▸ **Instructions for the task**
In the entries below, every line with the string "that" is to be reported.
•••••
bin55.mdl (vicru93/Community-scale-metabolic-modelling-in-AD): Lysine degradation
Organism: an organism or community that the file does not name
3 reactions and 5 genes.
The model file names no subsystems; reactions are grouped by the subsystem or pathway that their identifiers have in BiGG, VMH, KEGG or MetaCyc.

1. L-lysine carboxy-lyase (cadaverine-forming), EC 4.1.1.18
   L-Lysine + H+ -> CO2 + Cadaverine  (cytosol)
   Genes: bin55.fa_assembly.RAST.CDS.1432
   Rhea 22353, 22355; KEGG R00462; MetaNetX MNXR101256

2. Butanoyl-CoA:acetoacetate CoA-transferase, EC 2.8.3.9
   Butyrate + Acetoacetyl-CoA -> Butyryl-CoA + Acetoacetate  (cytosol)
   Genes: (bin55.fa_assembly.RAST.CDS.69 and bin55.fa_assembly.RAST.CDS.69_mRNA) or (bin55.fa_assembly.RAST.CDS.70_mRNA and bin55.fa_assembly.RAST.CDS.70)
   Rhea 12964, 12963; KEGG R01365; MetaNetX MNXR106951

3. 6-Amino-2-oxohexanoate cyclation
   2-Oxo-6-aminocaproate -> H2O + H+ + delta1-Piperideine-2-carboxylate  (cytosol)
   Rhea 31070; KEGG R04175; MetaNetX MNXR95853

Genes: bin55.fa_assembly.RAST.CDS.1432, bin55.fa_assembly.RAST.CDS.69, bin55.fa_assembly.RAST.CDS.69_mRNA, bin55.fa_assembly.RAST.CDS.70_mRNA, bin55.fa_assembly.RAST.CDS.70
•••••
▸ **Exercise solution**
Organism: an organism or community that the file does not name
The model file names no subsystems; reactions are grouped by the subsystem or pathway that their identifiers have in BiGG, VMH, KEGG or MetaCyc.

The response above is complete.